The Peak

Oct 12, 2022

It is an amazing scene.  The right amount of rain and summer sun has created the vast yellows and deep reds of Fall.  That each day has lately been relatively warm and sunny has lent to the overall sheer artistry that is Nature herself.   Maples, Oaks, Sumac, Virginia Creeper, Cottonwood all turning hues as the slowly tilting earth steers our side of the planet back to Winter.  

It is hard to ignore, much less feel the excitement, the preparation for the coming of the cold.  On my walks around Warren Park, the squirrels work overtime, running with acorns in their mouths.  They seek various places to stash their booty, coming to claim it when the snow settles. Even the bumblebees still dart to the flowers that remain.  Purple Echinacea, Clover and Ironweed all beckon to them.  In the morning I will find a bee numbed to immobility by the night's cold on the flower itself, waiting for the sun to warm them to commence the harvest once more. 
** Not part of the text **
Genes (1281): A1BG, A4GALT, AARD, ABAT, ABCA1, ABCA7, ABCB1, ABCG1, ABCG4, ABLIM3, ABTB3, ACADL, ACAN, ACCS, ACE2, ACHE, ACOXL, ACTA2, ACVRL1, ADAM12, ADAM19, ADAMTS12, ADAMTS17, ADAMTS18, ADAMTS7, ADAMTS8, ADAMTSL3, ADARB2, ADCY2, ADCY5, ADCYAP1, ADCYAP1R1, ADGRA1, ADGRB1, ADGRG1, ADGRG2, ADGRG6, ADGRL3, ADH1B, ADORA1, ADRA1A, ADRA1D, ADRA2A, AFAP1L2, AFF2, AGAP2, AGMAT, AGTR1, AK5, AKR1C3, ALDH16A1, ALDH1A1, ALDH1A2, ALDH1L2, ALOX5, ALPK3, ALPL, ALX4, AMOT, AMPD3, ANKRD34B, ANKRD63, ANO1, ANO4, ANXA1, APC2, AR, ARFGEF3, ARHGAP17, ARHGAP20, ARHGAP33, ARHGAP6, ARHGDIG, ARHGEF4, ARHGEF6, ARID3C, ARID5B, ARMCX4, ARMH4, ARPP21, ART5, ASB9, ASCL1, ASIC2, ASTN1, ASTN2, ATF7IP2, ATOSA, ATP1B2, ATP2B3, ATP6V1C2, ATP8A2, ATP8B1, B3GALT1, B3GALT5, B3GAT1, BAALC, BACH2, BAIAP3, BCAN, BCL11B, BCO2, BEGAIN, BEND5, BEX2, BEX5, BHLHE22, BHLHE41, BIK, BIN1, BLNK, BMERB1, BMP3, BMP5, BMP6, BMP8B, BNC1, BOC, BRINP2, BSPRY, C10orf67, C11orf96, C1QL4, C1QTNF1, C1QTNF2, C2CD4A, C3, C3AR1, C5AR1, C6orf141, C8orf34, CA12, CA2, CABP1, CABP7, CACNA1A, CACNA1B, CACNA1C, CACNA1D, CACNA1E, CACNA1G, CACNA1H, CACNA1I, CACNA2D2, CACNA2D3, CACNG7, CADM2, CADM3, CALB1, CALB2, CALHM5, CAMK1D, CAMK1G, CAMK2N2, CAMK4, CAPN6, CASP4, CASZ1, CBFA2T3, CBLN1, CBLN2, CBX7, CCBE1, CCDC149, CCDC184, CCDC61, CCDC78, CCDC85A, CCDC88B, CCKBR, CCNA1, CCND1, CD109, CD163L1, CD19, CD1D, CD24, CD34, CD44, CD70, CD79A, CDA, CDC42BPG, CDC42EP5, CDH1, CDH11, CDH13, CDH22, CDH23, CDH3, CDH4, CDH6, CDH8, CDHR1, CDHR5, CDK5R2, CDKN1A, CHD5, CHGA, CHGB, CHL1, CHRDL1, CHRDL2, CHRM3, CHRNA3, CHRNA4, CHRNB2, CHST1, CHST2, CHST6, CHST8, CHST9, CITED1, CLCN1, CLDN1, CLDN6, CLMP, CLSTN2, CLU, CLVS2, CMPK2, CMTM1, CNFN, CNIH3, CNKSR2, CNR1, CNTFR, CNTN3, CNTN4, CNTN5, CNTNAP2, COL12A1, COL13A1, COL15A1, COL21A1, COL22A1, COL25A1, COL4A3, COL4A4, COL5A1, COL6A3, COL6A6, COL8A1, COMMD3, CORO1A, CORO2A, CORO2B, CPAMD8, CPED1, CPLX2, CPM, CPNE4, CPPED1, CPQ, CPS1, CR2, CREBBP, CREG2, CRHR2, CRIP2, CRISPLD2, CRLF1, CRMP1, CRTAC1, CRYM, CSDC2, CSMD2, CSMD3, CSPG4, CTNND2, CUX2, CX3CL1, CXCL14, CXCR6, CYP24A1, CYP2J2, CYP2S1, CYP4F22, CYP4X1, CYP7B1, CYRIA, CYS1, DAB1, DACH2, DACT3, DBX2, DCC, DCDC2, DCLK1, DCLK3, DCT, DCX, DEF6, DGAT2, DGKG, DGKI, DGKK, DHDH, DHRS2, DHRS3, DIRAS2, DISP3, DKK1, DKK2, DLEC1, DLG3, DLGAP1, DLGAP2, DLL4, DLX3, DMBX1, DMRTA1, DMXL2, DNAAF11, DNAH1, DNER, DOCK10, DOK5, DPYD, DPYSL3, DPYSL4, DRAXIN, DRD2, DSCAML1, DSP, DTX4, DUSP6, DUSP8, EBF1, EBF2, ECEL1, EDA2R, EDIL3, EFEMP1, EFNA2, EFNA3, EGFLAM, EGR2, EHD2, ELAVL2, ELAVL3, ELFN1, ELFN2, ELOVL7, EMILIN2, EMP1, EMP2, EMX1, ENAM, ENDOD1, ENO2, ENPP2, EOMES, EPAS1, EPB41L4A, EPCAM, EPDR1, EPHA1, EPHA3, EPHB1, EPHB2, EPHB3, EPPK1, ERBB4, ERG, ESR1, ESRP2, ESRRB, ESX1, ETS1, EVA1A, EXPH5, F2RL1, F5, FA2H, FAAH, FAAH2, FAM111A, FAM111B, FAM131B, FAM133A, FAM167A, FAM181B, FAM43B, FAM78A, FAM78B, FAS, FAT3, FBN1, FBN3, FBXL16, FBXL7, FBXO2, FBXO27, FBXO32, FCER2, FEV, FEZ1, FGD5, FGF10, FGF13, FGF17, FGF5, FHAD1, FIBCD1, FILIP1, FILIP1L, FLI1, FLRT1, FLRT2, FLRT3, FMN1, FMNL1, FNDC1, FNDC5, FOLH1, FOSL1, FOXC2, FOXF1, FOXI3, FOXO4, FRAT1, FRK, FRMPD4, FSCN1, FSIP2, FST, FSTL4, FUT9, FXYD7, FZD10, G0S2, GAB3, GABBR2, GABRA1, GABRA2, GABRA3, GABRA4, GABRB2, GABRB3, GABRE, GABRG2, GABRQ, GALNT14, GALNT16, GALNTL6, GAP43, GAS2, GASK1A, GBP1, GBP2, GCA, GCGR, GCNA, GCOM1, GDF10, GFI1, GFRA2, GIPC3, GIPR, GJB2, GJC2, GLIS3, GLUD2, GLYATL2, GNAO1, GNG13, GNG2, GNG7, GPM6B, GPR101, GPR12, GPR158, GPR37, GPR50, GPR88, GPRC5B, GRAMD2B, GRIA1, GRIA3, GRIA4, GRIK2, GRIK3, GRIN1, GRIN2A, GRIN2B, GRIN2D, GRIN3B, GRIP2, GRM4, GRM8, GRP, GRPR, GSG1L, GYPC, H1-0, H2AC13, H2AC15, H2BC11, H3C6, HAGHL, HAPLN2, HAPLN3, HAS2, HCN4, HDAC9, HECW1, HEPH, HES2, HES5, HES7, HEYL, HHIP, HIVEP3, HMCN1, HMOX1, HNMT, HOXB2, HOXB5, HPSE, HR, HRH1, HRH3, HRNR, HS3ST2, HS3ST4, HS3ST6, HS6ST3, HSPG2, HTR1D, HTR2C, HTR7, HVCN1, IFI16, IFIH1, IFITM1, IGF2, IGLON5, IGSF1, IGSF10, IGSF11, IGSF21, IGSF9, IGSF9B, IKZF1, IKZF3, IL13RA2, IL1RAP, IL4R, IL6R, IL7, INA, INAFM1, INHBB, INPP5D, INSM1, INSYN2A, INSYN2B, IRF6, IRF8, IRX4, ISM1, ISM2, ITGA4, ITGA9, ITIH5, ITM2A, ITPR3, JAKMIP2, JAKMIP3, KALRN, KAZN, KCNA1, KCNA2, KCNA3, KCNA4, KCNA6, KCNA7, KCNAB2, KCNAB3, KCNB1, KCNB2, KCNC3, KCND2, KCND3, KCNF1, KCNH1, KCNH3, KCNH5, KCNH7, KCNH8, KCNIP2, KCNJ10, KCNJ4, KCNK10, KCNK13, KCNK2, KCNK9, KCNMA1, KCNN2, KCNN3, KCNQ1, KCNQ3, KCNS3, KCTD12, KCTD8, KDR, KHDRBS3, KIAA0040, KIAA1210, KIAA1217, KIAA1549L, KIF12, KIF1A, KIF26B, KIF5C, KISS1R, KLF8, KLHL31, KLHL4, KLK10, KLK14, KLK4, KNDC1, KREMEN2, KRTCAP3, L1CAM, LAMA3, LAMB3, LAMP5, LANCL3, LDAF1, LEF1, LGI3, LGR5, LHX1, LHX3, LINGO1, LINGO3, LIPG, LIPH, LITAF, LMO1, LMO2, LMO3, LMTK3, LPAR4, LPL, LRAT, LRATD1, LRATD2, LRFN5, LRP1, LRP1B, LRRC10B, LRRC26, LRRC32, LRRC38, LRRC4B, LRRN1, LRRN2, LRRTM1, LRRTM3, LRTM3, LSAMP, LSR, LTBP4, LUZP2, LYPD3, LYPD6B, LZTS1, MAB21L1, MAFA, MAFF, MAGEA10, MAGEA3, MAGEA6, MAGEB2, MAGEC1, MAGEC2, MAL2, MAML2, MAMLD1, MAN1C1, MAOA, MAOB, MAP1B, MAP2, MAP6, MAP7, MAP7D2, MAPK15, MARVELD3, MATK, MATN3, MBNL3, MBP, MCF2, MCOLN3, MCTP1, MDGA1, MDGA2, MECOM, MEGF10, MEGF6, MEIS3, MELTF, METRN, MFSD2A, MFSD6, MGLL, MICAL1, MICAL2, MLLT11, MMP10, MMP15, MMP16, MMP17, MMP2, MMP25, MN1, MOSMO, MPPED1, MRAS, MROH1, MTMR11, MTMR7, MUC1, MVP, MXI1, MXRA5, MYADM, MYCN, MYEF2, MYEOV, MYH11, MYO3A, MYOF, MYRIP, NALF1, NAP1L2, NAP1L3, NAT2, NAV2, NAV3, NCALD, NCAM1, NCAN, NCR3LG1, NDRG4, NEBL, NECAB2, NEFL, NEGR1, NELL1, NEURL1, NEURL1B, NEUROD2, NEUROD4, NEXMIF, NFASC, NGF, NGFR, NHLH2, NHS, NHSL1, NHSL2, NIBAN1, NKAIN1, NKAIN2, NKAIN3, NKD1, NKX1-2, NLGN4X, NLRC3, NLRC5, NLRP11, NMNAT2, NMUR2, NOD2, NOL4, NOS1, NOS1AP, NOTCH1, NOTUM, NOXO1, NPAS1, NPNT, NPTX2, NPTXR, NPY1R, NPY2R, NR0B1, NR5A1, NR5A2, NRCAM, NRG1, NRK, NRTN, NRXN1, NRXN2, NT5E, NTF3, NTM, NTNG1, NTNG2, NTRK1, NTRK2, NTRK3, NWD2, NXPH1, NXPH4, OLFM1, OLFML1, OLFML2A, OLFML2B, ONECUT3, OPRD1, OSBPL10, OSTN, OVOL2, OXGR1, P2RY1, P2RY2, PADI2, PADI3, PAK3, PAK5, PALM2AKAP2, PALS1, PAPPA, PAX2, PAX5, PAX7, PBLD, PCDH1, PCDH10, PCDH11X, PCDH19, PCDH20, PCSK2, PCYT1B, PDE10A, PDE1C, PDE2A, PDE3A, PDGFA, PDGFB, PDGFD, PDPR, PEG3, PEX5L, PGCKA1, PGR, PHACTR1, PHACTR3, PHEX, PHLDA2, PHLDB2, PIANP, PID1, PIK3R5, PITX3, PIWIL2, PKD1, PKHD1, PKIB, PLAU, PLCG2, PLCH2, PLCL1, PLCXD2, PLCXD3, PLD5, PLEKHA6, PLEKHG1, PLEKHG4, PLEKHG6, PLK5, PLLP, PLP1, PLPP7, PLPPR1, PLPPR3, PLPPR4, PLPPR5, PLXDC2, PLXNA2, PLXNA4, PLXNB1, PLXNB3, PLXNC1, PMEL, POF1B, POMC, POU2F2, POU3F1, POU4F2, PPFIA4, PPL, PPP1R14C, PPP1R3G, PPP2R2B, PRDM8, PREX1, PREX2, PRICKLE2, PRIMA1, PRKCB, PRKCQ, PRKG1, PRKG2, PROK2, PROKR1, PRR16, PRR35, PRR5L, PRRX1, PRSS12, PRSS8, PRTFDC1, PRUNE2, PSD2, PSG4, PTCHD1, PTF1A, PTGER3, PTGER4, PTGES, PTGFR, PTGS1, PTH1R, PTHLH, PTN, PTPN5, PTPRB, PTPRD, PTPRE, PTPRH, PTPRO, PTPRZ1, PWWP3B, QRFPR, RAB20, RAB26, RAB31, RAB3B, RAC2, RALYL, RARB, RASAL1, RASGEF1A, RASGRF1, RASGRF2, RASGRP2, RASSF6, RBFOX1, RBFOX3, RBM24, RBMS3, RCAN2, RDH12, RELN, REPS2, RET, RFPL4A, RFTN1, RFX6, RGL1, RGS4, RGS7BP, RGS9, RHBDL1, RIC3, RIMBP2, RINL, RNF144B, RNF152, RNF180, RNF182, RNF207, ROBO2, RORB, RPA4, RPL3L, RPRM, RPRML, RSPO1, RTL9, RTN1, RTN2, RTN4RL1, RTN4RL2, RUBCNL, RXRG, RYR2, RYR3, S100A16, SACK1B, SALL3, SAMD5, SATB1, SCG3, SCN1B, SCN3A, SCN4A, SCN4B, SCN5A, SCN7A, SCUBE1, SDR16C5, SEC16B, SELL, SEMA3F, SEMA3G, SEMA5A, SEMA5B, SEMA6B, SEPHS2, SERINC2, SERPINB2, SERPINB8, SERPINB9, SERPINE2, SERPING1, SERPINI1, SERTM1, SEZ6L, SEZ6L2, SFN, SFRP5, SGPP2, SH2D3A, SH2D3C, SH3RF3, SHANK1, SHANK2, SHISA3, SHISA7, SHISA8, SHISA9, SIDT1, SKOR1, SLC13A3, SLC17A7, SLC18A3, SLC1A2, SLC1A6, SLC22A3, SLC22A31, SLC24A3, SLC24A4, SLC27A6, SLC2A14, SLC2A3, SLC30A10, SLC30A3, SLC32A1, SLC34A3, SLC35D3, SLC35F3, SLC38A4, SLC52A3, SLC5A8, SLC60A1, SLC6A1, SLC6A17, SLC7A3, SLC8A1, SLC8A2, SLC9A2, SLC9A9, SLCO2A1, SLCO3A1, SLCO4C1, SLCO6A1, SLIT1, SLIT3, SMIM43, SMPD3, SNAI2, SNAP91, SNED1, SNN, SNTB1, SOCS1, SORBS1, SORCS1, SORCS2, SORCS3, SORL1, SOWAHB, SOX11, SOX21, SOX8, SP100, SP110, SP140L, SP6, SP9, SPANXN3, SPATA6L, SPHK1, SPINK5, SPINT1, SPINT2, SPOCK1, SPOCK3, SPRY4, SPSB3, SPTBN5, SPTLC3, SRPX, SRPX2, SSTR5, ST14, ST3GAL1, ST6GAL2, ST6GALNAC5, ST8SIA2, STARD8, STAT6, STC1, STK32B, STMN2, STUM, STX1B, STX3, STYK1, SV2B, SV2C, SVEP1, SYN3, SYNDIG1, SYNE1, SYNGR3, SYNPR, SYT15, SYT16, SYT17, SYT2, SYT6, SYT7, SYT9, SYTL1, SYTL2, SYTL3, TAC1, TAF5, TAFA2, TAFA3, TAFA4, TAL1, TAL2, TBC1D30, TBXT, TC2N, TCAF2, TCEAL2, TCF24, TCHH, TENM1, TENM2, TENM4, TENT5A, TGFA, TGFB1I1, THBD, THSD7B, TIMP3, TIPE3, TJP3, TLE2, TLL1, TLR4, TMC7, TMEFF2, TMEM100, TMEM108, TMEM132B, TMEM132D, TMEM132E, TMEM151A, TMEM158, TMEM163, TMEM169, TMEM178A, TMEM200A, TMEM200C, TMEM217, TMEM229A, TMEM255A, TMEM35A, TMEM47, TMEM51, TMEM59L, TMEM86A, TMEM92, TMOD1, TMPRSS2, TMSB15A, TNFRSF11B, TNFRSF25, TNFSF9, TNIK, TNMD, TNNT1, TNS1, TOX3, TP53I3, TPPP3, TPSG1, TRANK1, TRIM58, TRIM9, TRPA1, TRPC3, TRPC4, TRPC5, TRPC6, TSC2, TSHZ2, TSHZ3, TSLP, TSPAN11, TSSK3, TTPA, TTYH1, TUBA4A, TUBB3, UBE2QL1, UNC5A, UNC5C, UNC5D, UNC80, USH1C, USH1G, USH2A, UTF1, VAMP8, VASN, VAT1L, VCAN, VDR, VEGFC, VGLL2, VGLL3, VIT, VSNL1, VSTM2A, VSTM2B, VSTM2L, VWA5A, WDR44, WDR72, WIF1, WNT11, WNT2, WNT2B, WNT3A, WNT6, WNT7A, WNT7B, WNT9A, XK, ZBTB7C, ZDHHC15, ZFHX3, ZFPM1, ZIC3, ZMAT4, ZNF257, ZNF365, ZNF385C, ZNF385D, ZNF423, ZNF469, ZNF701, ZNF780B, ZNF860, ZSCAN18
Column: 41586_2022_4598_MOESM6_ESM.xlsx-Fig_4f-EED_KO_upreg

Not all trees turn at once.  Some are defiant, holding onto their green, emerald mantles.  Others give up quite easily, and each small breeze sees them shedding their leaves as one discards dirty clothes after a long day.  They are resigned to the arrival of Winter, and they are ready for it to arrive. 

The prairie grasses and plants also change.  The Big Bluestem and Little Bluestem turn blood red.  Come the snow, they will look beautiful as they stretch up over the drifts.  The Cup Plant and False Indigo start to wither and make no pretense that they are going away.  I will leave them be for the cold months, so birds can peck away at what few seeds there may be and shelter in the dried leaves. 

A walk along Lake Michigan and its azure waters only heightens the beauty.  The beach grass, yellowed, waves above the sand.  The waves are small, calm and all is a gentle, floating, graceful movement of swirling leaves, blue water and even bluer sky.  It is a dreamscape, a lulling of the senses, just that last bit of inspirational fat before the arrival of famine. 

We have just a few precious more weeks of the peak color season here.  Soon all the trees, even the stubborn ones will stand stark and still.  The oak will have a few brown leaves that flutter like a mournful reminder.  “Do you remember Summer?” they sigh as we wait our turn on the sledding hill. 

November will arrive. She will take to the Lake as her domain, whipping the waves into a crashing, brown, turbid frenzy as she soaks us with a bone-chilling cold rain.  The dancing leaves of October will be wet, corpse-like piles of rotting brown.  All will kneel before the Hag of Hoarfrost.  Her initial anger cools with earth itself and those first flakes of snow will arrive, like curious visitors from another world. 

That will come soon. But for now, the color and excitement are here.  The splashes of yellow, orange and ochre mix and mingle in their own celebration of Autumn, a heady mead, and I revel in the indulgence.